Stored dataset items
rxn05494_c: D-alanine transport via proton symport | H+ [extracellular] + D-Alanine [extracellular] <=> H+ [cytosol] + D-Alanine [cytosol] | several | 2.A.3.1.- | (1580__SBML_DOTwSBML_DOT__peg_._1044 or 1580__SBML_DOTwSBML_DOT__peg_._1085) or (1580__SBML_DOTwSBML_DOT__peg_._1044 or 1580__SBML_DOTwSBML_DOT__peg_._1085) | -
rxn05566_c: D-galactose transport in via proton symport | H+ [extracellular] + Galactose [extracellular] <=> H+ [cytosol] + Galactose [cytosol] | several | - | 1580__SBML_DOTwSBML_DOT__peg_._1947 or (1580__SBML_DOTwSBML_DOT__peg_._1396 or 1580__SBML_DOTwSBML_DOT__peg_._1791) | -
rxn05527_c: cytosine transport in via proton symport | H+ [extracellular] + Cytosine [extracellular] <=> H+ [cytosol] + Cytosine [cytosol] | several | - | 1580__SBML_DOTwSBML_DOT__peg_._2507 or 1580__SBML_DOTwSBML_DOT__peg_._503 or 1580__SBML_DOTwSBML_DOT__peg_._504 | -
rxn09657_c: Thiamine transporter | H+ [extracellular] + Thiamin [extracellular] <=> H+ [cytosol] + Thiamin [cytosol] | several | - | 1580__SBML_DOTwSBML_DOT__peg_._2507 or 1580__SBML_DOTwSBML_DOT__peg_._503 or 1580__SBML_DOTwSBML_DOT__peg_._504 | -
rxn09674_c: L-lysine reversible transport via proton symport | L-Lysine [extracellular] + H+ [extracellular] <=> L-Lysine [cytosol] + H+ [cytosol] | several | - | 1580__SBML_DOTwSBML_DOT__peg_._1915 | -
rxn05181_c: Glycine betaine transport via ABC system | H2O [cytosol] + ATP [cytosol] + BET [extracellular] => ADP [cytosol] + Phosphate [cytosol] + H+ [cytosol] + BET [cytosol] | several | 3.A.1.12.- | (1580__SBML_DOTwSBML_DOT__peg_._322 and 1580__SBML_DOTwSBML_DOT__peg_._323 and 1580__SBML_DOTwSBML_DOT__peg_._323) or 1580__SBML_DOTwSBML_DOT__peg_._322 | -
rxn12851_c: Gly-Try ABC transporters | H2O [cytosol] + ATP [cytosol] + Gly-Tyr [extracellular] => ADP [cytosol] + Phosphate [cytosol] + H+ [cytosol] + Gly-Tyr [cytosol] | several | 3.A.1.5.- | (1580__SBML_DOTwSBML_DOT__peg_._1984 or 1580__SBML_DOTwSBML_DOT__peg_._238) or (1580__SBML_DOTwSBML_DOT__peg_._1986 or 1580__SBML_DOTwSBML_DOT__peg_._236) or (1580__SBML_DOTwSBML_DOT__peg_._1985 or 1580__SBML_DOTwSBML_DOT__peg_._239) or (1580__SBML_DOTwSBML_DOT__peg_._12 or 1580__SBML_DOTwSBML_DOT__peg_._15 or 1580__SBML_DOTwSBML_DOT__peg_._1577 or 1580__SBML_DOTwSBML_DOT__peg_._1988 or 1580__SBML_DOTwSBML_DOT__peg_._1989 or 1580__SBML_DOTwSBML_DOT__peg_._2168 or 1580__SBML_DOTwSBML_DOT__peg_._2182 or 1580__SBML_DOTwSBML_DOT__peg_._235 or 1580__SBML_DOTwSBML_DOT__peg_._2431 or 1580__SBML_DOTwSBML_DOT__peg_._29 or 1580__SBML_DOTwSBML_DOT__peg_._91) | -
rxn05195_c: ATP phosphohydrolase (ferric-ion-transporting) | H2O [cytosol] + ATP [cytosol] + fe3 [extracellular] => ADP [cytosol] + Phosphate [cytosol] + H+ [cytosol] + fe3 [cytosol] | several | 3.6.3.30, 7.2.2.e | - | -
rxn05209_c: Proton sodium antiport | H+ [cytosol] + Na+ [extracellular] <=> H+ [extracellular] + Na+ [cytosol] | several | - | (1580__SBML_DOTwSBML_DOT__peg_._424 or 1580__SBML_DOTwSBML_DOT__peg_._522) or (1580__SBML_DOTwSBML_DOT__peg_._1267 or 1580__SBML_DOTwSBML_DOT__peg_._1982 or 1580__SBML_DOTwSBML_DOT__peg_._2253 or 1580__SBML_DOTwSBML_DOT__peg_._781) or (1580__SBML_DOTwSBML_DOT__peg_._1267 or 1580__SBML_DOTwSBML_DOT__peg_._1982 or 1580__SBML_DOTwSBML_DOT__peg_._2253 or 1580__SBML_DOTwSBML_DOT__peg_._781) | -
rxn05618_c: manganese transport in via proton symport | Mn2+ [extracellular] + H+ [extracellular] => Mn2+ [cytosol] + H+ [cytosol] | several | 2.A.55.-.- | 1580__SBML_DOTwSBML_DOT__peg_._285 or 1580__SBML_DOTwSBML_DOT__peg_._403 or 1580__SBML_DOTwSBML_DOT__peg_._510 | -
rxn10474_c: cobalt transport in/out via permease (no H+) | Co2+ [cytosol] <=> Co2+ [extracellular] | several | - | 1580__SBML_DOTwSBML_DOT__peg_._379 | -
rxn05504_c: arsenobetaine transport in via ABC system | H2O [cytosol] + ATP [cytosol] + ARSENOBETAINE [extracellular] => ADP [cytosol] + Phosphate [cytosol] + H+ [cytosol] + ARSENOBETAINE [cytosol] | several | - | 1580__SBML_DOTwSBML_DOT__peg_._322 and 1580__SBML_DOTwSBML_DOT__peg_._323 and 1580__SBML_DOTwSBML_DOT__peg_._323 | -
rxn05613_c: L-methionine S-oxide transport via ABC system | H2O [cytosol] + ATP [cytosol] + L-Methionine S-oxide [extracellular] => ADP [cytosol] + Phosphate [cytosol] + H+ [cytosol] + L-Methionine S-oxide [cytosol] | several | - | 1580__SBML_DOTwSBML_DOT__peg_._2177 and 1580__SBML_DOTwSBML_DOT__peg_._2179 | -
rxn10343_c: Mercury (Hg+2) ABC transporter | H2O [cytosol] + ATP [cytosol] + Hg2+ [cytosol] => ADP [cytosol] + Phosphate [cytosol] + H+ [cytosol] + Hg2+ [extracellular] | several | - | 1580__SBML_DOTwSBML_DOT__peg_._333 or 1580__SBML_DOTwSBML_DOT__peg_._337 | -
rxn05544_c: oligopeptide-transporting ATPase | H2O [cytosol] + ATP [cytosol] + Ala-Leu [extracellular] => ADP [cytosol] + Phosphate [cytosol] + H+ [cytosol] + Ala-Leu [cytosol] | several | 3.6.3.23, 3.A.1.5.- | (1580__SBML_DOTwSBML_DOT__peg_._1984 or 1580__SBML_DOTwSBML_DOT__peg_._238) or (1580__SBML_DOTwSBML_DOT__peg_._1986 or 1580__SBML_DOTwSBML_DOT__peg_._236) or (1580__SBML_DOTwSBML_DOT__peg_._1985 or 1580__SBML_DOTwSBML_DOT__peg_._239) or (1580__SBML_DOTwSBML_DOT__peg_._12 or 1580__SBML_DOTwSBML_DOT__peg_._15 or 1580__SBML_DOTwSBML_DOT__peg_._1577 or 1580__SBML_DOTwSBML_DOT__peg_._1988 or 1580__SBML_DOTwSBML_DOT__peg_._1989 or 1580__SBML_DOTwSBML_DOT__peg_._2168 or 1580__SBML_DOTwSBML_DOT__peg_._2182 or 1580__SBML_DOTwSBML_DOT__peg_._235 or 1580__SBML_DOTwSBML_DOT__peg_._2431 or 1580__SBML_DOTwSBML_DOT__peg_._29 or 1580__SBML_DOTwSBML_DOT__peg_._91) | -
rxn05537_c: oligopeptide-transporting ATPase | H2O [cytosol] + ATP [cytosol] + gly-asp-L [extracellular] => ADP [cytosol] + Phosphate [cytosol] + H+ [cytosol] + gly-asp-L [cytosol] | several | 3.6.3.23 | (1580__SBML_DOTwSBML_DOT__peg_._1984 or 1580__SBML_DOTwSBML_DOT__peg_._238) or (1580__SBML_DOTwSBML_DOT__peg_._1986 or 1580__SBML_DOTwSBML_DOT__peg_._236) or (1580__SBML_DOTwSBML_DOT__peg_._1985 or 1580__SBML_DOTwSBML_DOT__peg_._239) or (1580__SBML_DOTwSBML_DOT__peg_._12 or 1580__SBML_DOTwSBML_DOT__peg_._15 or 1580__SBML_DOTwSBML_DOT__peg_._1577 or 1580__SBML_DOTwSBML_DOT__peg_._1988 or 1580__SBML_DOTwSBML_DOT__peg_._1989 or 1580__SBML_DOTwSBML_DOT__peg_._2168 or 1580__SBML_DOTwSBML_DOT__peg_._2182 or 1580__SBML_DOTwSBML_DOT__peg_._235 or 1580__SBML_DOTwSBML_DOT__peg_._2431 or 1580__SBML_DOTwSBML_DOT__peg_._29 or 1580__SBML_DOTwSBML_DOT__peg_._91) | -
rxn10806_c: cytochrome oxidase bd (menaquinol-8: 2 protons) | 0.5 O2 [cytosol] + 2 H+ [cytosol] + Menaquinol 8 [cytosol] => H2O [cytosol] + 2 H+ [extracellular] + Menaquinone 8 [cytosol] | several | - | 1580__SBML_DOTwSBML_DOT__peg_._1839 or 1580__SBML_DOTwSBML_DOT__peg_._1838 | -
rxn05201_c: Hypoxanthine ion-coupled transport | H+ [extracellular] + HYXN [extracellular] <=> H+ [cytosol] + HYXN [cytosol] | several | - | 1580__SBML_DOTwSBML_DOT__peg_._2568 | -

* * *

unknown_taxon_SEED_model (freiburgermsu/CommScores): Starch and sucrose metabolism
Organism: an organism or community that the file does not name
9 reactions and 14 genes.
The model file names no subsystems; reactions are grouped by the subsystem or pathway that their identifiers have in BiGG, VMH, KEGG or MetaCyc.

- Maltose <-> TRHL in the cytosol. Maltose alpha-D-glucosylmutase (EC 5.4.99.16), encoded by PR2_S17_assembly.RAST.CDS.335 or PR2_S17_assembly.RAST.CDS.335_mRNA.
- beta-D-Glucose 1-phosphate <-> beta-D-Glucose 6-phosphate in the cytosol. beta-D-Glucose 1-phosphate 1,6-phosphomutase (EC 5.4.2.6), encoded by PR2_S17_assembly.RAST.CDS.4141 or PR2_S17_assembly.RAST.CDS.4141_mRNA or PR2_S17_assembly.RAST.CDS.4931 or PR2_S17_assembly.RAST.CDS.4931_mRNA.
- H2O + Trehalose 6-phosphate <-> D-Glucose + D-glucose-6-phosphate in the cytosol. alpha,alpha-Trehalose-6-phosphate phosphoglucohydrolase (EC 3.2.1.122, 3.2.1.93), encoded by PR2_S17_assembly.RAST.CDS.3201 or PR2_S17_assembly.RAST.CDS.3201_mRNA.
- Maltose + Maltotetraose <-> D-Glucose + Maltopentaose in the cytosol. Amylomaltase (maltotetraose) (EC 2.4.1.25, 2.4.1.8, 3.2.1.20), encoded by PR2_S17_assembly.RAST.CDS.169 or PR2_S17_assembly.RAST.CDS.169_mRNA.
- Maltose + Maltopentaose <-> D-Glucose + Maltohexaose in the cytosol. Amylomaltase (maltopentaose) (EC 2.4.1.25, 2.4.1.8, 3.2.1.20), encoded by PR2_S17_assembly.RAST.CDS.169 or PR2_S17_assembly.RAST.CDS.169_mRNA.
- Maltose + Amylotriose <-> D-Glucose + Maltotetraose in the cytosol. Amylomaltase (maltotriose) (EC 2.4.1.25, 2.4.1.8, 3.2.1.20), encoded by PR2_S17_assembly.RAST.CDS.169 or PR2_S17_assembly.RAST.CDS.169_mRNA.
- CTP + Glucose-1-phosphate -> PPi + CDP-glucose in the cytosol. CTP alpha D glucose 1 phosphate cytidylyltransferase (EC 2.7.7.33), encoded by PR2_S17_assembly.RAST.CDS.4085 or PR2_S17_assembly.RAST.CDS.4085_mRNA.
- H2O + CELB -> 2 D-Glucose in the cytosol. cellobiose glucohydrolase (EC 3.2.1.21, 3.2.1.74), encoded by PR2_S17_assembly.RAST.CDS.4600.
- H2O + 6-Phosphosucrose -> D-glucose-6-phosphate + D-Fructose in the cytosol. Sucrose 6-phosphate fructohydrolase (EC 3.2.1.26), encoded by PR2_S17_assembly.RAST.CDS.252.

...

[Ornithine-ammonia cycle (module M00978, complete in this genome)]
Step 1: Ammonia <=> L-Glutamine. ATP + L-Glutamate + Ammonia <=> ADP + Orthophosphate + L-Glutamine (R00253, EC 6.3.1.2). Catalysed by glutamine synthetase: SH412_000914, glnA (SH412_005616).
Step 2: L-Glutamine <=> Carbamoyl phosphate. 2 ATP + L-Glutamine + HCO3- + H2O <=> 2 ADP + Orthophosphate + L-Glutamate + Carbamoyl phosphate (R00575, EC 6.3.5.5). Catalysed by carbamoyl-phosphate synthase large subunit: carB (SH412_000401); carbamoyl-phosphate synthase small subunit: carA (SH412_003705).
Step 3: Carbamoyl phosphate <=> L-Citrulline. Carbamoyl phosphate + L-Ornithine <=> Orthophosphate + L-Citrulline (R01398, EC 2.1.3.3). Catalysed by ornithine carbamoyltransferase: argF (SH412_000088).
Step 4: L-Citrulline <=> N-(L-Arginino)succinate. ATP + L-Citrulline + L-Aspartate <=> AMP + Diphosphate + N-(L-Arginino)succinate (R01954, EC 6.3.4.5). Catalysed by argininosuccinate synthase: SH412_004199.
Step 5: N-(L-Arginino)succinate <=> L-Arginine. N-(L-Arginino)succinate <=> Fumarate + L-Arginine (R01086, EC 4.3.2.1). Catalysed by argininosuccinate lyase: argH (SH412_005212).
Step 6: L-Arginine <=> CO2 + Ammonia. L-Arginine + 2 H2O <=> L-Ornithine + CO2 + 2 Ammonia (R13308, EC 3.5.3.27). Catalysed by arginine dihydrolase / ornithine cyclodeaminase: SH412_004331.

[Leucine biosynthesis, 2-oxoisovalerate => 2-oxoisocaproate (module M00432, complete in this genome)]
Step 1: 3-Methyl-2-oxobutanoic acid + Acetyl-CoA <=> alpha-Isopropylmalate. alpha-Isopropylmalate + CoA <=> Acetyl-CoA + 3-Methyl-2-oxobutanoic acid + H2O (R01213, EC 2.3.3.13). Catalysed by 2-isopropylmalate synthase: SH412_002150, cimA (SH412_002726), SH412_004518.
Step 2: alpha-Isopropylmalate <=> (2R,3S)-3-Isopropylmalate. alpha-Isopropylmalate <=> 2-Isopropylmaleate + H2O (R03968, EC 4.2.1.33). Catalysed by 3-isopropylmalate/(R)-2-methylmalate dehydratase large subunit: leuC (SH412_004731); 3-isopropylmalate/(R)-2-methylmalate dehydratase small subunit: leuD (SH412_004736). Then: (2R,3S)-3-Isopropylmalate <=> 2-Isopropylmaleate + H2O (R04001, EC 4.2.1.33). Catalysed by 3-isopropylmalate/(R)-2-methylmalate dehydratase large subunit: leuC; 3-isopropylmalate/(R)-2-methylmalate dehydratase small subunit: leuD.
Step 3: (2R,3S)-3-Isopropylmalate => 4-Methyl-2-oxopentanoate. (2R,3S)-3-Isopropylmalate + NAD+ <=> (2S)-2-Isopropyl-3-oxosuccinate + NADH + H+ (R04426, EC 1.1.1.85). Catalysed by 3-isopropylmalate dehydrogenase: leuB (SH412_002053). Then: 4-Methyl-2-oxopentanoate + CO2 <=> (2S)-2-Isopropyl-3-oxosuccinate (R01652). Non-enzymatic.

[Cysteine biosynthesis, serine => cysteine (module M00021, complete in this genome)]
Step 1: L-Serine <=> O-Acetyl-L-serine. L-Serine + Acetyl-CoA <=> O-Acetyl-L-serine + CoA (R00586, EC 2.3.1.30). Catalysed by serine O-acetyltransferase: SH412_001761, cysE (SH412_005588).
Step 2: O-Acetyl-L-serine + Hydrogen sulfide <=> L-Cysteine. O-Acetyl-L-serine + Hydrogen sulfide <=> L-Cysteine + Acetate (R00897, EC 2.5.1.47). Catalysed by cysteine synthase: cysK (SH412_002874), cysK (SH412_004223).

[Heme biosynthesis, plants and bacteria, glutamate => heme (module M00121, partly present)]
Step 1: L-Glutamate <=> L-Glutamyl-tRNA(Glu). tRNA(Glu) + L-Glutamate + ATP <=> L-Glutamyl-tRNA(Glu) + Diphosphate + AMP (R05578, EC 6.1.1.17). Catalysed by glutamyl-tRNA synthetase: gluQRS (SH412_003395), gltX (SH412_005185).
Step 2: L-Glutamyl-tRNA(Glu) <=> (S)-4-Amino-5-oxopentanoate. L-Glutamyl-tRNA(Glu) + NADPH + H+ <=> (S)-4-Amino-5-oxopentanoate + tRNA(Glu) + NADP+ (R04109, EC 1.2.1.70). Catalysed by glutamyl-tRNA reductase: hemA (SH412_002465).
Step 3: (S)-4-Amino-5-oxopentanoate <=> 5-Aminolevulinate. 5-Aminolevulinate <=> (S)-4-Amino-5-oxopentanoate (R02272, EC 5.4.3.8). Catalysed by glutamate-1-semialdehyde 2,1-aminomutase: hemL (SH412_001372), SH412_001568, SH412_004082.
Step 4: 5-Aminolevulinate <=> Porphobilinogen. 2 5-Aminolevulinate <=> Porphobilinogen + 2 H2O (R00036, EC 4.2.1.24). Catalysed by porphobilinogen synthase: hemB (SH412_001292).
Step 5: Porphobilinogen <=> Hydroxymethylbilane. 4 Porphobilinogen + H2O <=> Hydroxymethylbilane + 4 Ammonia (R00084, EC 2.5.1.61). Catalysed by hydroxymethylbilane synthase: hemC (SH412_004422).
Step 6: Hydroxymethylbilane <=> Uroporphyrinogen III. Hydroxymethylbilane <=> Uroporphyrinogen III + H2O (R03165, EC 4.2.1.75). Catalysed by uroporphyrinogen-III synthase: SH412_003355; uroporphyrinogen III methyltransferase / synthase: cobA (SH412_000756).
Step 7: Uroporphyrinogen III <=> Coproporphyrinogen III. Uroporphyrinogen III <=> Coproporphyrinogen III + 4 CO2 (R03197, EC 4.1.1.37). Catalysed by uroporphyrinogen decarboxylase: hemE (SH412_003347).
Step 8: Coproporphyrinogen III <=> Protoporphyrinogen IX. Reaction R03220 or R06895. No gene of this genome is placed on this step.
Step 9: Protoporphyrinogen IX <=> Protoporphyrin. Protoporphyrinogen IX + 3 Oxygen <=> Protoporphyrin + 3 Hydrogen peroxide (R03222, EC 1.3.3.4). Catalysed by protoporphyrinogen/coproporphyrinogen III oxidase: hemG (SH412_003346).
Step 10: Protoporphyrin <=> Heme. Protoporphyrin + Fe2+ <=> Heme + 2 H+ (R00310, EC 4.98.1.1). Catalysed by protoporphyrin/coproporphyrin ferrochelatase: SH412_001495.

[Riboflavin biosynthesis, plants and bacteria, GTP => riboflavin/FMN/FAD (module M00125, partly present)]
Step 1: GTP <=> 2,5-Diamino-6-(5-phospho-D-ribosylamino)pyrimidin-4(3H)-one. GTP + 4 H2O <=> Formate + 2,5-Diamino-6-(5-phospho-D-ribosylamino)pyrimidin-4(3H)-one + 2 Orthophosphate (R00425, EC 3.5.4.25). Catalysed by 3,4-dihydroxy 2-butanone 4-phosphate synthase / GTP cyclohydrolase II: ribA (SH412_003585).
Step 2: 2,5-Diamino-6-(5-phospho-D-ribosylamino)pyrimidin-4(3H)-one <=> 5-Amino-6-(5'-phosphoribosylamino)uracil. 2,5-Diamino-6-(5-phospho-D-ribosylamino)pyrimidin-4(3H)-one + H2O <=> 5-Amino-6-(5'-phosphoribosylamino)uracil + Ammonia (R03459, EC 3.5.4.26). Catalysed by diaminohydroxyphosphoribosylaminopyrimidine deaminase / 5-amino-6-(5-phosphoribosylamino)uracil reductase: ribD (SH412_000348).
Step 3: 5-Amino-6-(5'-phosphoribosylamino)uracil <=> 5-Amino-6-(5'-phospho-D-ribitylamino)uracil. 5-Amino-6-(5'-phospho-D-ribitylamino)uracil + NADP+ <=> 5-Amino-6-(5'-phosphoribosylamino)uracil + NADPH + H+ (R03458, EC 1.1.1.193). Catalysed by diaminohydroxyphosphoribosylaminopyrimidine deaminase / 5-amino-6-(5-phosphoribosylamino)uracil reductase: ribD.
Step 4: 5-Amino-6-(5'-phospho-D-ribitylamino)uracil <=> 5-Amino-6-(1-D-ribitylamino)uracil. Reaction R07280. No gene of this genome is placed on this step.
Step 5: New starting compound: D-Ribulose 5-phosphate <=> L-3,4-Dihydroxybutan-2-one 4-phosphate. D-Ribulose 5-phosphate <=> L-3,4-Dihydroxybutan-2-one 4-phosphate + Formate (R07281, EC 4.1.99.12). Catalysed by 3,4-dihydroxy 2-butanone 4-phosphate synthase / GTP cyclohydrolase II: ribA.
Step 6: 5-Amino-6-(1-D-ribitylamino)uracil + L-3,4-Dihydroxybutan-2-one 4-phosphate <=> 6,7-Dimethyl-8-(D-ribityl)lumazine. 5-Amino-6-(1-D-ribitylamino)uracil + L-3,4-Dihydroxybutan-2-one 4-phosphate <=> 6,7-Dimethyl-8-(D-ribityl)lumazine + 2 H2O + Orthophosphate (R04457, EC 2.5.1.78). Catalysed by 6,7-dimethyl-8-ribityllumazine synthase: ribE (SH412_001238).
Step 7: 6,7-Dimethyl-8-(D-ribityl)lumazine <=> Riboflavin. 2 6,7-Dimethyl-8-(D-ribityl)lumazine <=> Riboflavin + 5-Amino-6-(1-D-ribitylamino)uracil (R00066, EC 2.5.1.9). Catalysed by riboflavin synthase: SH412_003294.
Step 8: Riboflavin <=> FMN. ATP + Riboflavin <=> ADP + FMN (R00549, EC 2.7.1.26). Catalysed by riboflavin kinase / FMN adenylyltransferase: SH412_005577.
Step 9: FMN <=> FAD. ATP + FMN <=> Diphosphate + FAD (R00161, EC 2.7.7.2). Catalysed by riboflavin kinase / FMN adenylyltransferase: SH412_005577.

◆ **Exercise description**
From the entries above, return exactly the line containing "Step 9: Protoporphyrinogen", the line containing "[Riboflavin biosynthesis, plants", and all lines between, and nothing else.

◆ **Solution to this exercise**
Step 9: Protoporphyrinogen IX <=> Protoporphyrin. Protoporphyrinogen IX + 3 Oxygen <=> Protoporphyrin + 3 Hydrogen peroxide (R03222, EC 1.3.3.4). Catalysed by protoporphyrinogen/coproporphyrinogen III oxidase: hemG (SH412_003346).
Step 10: Protoporphyrin <=> Heme. Protoporphyrin + Fe2+ <=> Heme + 2 H+ (R00310, EC 4.98.1.1). Catalysed by protoporphyrin/coproporphyrin ferrochelatase: SH412_001495.

[Riboflavin biosynthesis, plants and bacteria, GTP => riboflavin/FMN/FAD (module M00125, partly present)]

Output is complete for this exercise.